>>>

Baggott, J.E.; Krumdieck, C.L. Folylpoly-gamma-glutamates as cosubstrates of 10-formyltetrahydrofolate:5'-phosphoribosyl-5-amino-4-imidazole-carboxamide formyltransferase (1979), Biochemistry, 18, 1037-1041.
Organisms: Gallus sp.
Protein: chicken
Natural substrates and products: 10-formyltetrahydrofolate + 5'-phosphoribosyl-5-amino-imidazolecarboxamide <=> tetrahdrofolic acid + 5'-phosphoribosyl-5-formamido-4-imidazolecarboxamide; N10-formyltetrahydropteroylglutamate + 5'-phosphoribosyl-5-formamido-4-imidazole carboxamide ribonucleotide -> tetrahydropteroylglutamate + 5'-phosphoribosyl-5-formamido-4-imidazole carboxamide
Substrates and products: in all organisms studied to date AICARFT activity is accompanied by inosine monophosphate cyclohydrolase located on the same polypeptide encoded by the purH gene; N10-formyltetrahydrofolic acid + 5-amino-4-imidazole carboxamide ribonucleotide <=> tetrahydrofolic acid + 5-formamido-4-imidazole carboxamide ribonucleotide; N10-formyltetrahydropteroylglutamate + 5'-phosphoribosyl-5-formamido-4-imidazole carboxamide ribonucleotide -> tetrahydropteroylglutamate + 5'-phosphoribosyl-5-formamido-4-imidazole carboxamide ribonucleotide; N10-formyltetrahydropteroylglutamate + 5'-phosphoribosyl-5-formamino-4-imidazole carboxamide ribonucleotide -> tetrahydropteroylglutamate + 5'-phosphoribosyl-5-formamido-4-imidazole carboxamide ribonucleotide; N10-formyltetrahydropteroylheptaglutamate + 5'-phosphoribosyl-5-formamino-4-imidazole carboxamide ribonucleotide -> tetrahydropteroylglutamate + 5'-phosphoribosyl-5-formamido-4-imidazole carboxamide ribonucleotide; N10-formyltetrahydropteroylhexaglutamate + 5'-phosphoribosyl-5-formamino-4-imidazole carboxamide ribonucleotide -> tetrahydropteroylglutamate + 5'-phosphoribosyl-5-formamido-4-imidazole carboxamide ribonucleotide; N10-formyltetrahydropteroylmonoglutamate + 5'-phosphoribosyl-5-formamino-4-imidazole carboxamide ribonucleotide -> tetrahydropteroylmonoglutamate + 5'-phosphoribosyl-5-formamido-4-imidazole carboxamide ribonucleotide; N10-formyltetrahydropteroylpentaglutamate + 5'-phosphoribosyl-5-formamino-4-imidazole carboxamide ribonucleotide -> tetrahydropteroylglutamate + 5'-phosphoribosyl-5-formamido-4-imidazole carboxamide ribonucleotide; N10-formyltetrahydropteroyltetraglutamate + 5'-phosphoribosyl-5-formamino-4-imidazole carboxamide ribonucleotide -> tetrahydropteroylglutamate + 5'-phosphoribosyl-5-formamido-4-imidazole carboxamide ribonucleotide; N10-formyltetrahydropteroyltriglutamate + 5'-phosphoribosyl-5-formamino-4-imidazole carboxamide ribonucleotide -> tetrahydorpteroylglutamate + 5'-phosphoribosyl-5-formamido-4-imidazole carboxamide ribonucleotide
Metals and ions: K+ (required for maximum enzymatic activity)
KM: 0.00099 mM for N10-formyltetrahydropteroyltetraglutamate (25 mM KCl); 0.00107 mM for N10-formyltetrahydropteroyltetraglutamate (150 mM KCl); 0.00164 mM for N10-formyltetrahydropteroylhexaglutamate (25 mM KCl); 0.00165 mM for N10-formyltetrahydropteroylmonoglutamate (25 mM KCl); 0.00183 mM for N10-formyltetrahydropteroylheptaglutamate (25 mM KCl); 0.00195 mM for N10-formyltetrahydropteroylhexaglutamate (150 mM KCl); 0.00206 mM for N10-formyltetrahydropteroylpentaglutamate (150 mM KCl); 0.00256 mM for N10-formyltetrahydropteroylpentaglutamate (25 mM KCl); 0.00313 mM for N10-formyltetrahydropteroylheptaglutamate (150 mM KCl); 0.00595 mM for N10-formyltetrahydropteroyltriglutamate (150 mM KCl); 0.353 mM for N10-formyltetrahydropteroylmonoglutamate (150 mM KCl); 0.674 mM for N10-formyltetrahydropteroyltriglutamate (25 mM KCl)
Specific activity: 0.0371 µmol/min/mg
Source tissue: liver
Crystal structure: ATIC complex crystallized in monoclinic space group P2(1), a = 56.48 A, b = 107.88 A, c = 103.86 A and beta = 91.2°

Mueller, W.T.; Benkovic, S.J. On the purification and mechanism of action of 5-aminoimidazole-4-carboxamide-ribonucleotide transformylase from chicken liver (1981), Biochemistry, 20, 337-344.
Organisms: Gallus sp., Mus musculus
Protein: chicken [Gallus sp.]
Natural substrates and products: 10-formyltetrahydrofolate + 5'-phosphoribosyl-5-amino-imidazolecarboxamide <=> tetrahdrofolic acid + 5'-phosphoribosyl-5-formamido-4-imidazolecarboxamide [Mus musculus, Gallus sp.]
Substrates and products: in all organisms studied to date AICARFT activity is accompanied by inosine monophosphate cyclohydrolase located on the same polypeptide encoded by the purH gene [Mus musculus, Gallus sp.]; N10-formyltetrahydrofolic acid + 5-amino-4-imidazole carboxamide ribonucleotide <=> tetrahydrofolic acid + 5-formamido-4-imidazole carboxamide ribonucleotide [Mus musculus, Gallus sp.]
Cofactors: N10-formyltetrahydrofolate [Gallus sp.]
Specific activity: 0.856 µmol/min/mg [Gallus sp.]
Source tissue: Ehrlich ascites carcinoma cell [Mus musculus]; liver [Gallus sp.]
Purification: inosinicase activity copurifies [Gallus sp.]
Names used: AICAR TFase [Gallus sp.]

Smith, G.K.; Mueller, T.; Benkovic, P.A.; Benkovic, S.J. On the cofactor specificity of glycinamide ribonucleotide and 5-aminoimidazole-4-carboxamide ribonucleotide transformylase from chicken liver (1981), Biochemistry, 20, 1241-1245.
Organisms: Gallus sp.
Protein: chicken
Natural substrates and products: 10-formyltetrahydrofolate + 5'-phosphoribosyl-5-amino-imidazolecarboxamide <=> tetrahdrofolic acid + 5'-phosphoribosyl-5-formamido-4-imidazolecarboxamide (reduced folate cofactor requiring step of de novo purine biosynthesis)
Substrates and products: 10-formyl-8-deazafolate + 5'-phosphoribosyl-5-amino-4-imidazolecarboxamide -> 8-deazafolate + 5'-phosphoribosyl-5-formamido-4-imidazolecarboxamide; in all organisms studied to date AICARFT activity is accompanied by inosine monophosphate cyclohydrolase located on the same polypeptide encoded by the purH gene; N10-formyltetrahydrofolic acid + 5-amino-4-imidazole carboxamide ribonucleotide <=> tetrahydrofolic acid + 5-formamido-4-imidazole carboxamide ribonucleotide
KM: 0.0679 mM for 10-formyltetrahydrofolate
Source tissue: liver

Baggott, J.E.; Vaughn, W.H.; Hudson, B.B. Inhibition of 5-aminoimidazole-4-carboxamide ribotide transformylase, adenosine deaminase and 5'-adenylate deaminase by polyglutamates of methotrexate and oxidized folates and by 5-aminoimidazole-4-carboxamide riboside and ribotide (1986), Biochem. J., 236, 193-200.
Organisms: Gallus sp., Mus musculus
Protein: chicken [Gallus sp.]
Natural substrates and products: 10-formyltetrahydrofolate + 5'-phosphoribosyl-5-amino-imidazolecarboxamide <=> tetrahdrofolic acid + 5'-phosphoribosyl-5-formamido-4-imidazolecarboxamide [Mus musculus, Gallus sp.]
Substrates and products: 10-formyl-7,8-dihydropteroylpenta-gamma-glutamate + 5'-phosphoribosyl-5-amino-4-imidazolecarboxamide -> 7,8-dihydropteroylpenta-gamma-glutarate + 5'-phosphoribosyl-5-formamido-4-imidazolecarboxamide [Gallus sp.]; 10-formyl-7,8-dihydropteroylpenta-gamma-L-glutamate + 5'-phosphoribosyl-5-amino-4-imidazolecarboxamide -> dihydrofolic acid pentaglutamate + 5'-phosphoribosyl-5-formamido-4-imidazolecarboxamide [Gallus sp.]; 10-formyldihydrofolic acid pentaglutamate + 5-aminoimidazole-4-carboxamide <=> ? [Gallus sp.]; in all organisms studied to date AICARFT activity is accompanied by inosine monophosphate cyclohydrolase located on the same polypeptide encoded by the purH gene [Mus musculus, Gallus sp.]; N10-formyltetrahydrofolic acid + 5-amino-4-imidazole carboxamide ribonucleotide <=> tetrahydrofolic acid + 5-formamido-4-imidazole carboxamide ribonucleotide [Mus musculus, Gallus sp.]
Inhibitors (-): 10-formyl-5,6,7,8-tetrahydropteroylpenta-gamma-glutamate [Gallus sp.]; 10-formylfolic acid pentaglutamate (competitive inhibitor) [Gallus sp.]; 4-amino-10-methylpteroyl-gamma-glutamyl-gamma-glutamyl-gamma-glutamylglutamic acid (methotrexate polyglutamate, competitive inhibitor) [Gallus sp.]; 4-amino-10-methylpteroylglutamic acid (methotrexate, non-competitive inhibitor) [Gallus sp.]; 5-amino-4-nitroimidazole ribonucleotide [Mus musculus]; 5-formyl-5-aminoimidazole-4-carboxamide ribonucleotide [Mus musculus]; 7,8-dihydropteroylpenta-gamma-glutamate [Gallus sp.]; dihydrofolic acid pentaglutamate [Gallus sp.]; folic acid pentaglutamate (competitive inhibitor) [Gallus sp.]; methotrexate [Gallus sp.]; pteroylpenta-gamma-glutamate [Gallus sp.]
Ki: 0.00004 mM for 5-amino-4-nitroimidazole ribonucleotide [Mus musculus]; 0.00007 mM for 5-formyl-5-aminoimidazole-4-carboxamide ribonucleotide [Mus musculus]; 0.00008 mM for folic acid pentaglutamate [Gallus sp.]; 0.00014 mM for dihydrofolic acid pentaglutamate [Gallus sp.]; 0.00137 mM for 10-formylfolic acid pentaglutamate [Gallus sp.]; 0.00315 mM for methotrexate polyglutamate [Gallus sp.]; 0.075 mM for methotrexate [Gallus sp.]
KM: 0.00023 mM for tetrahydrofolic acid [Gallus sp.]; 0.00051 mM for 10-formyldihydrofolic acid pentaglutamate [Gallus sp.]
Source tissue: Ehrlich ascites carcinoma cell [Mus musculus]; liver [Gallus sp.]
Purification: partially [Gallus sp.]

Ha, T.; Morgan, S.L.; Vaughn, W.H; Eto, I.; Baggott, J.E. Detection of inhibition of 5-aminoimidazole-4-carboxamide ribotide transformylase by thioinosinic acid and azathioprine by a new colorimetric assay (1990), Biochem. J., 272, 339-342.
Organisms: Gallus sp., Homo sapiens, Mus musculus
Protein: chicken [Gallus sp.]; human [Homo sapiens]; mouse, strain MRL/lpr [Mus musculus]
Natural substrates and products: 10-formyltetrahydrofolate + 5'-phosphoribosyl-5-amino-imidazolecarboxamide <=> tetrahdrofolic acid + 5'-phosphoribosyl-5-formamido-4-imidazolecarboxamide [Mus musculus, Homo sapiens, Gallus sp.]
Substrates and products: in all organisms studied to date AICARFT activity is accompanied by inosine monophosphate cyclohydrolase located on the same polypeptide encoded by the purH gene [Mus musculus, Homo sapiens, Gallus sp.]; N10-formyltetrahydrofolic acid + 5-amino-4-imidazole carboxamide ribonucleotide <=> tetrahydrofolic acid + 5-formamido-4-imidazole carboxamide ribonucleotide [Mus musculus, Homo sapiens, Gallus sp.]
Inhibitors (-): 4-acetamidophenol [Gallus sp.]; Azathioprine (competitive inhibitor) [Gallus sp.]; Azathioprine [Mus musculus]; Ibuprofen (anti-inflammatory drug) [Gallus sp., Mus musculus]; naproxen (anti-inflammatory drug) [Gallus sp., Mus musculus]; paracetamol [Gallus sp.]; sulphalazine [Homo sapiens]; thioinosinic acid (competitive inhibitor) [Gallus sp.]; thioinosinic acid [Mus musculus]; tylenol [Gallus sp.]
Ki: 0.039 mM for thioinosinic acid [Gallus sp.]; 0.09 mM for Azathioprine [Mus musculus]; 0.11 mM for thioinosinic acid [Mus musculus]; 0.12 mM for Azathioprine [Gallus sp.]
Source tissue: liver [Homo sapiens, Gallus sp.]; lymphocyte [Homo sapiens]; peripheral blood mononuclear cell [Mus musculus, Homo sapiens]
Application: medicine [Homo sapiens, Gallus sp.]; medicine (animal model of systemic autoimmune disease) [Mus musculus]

<<<

PROMPT ▸
Filter the records above and copy every line that contains the word "Benkovic".

SOLUTION TO THE EXERCISE ▸
Mueller, W.T.; Benkovic, S.J. On the purification and mechanism of action of 5-aminoimidazole-4-carboxamide-ribonucleotide transformylase from chicken liver (1981), Biochemistry, 20, 337-344.
Smith, G.K.; Mueller, T.; Benkovic, P.A.; Benkovic, S.J. On the cofactor specificity of glycinamide ribonucleotide and 5-aminoimidazole-4-carboxamide ribonucleotide transformylase from chicken liver (1981), Biochemistry, 20, 1241-1245.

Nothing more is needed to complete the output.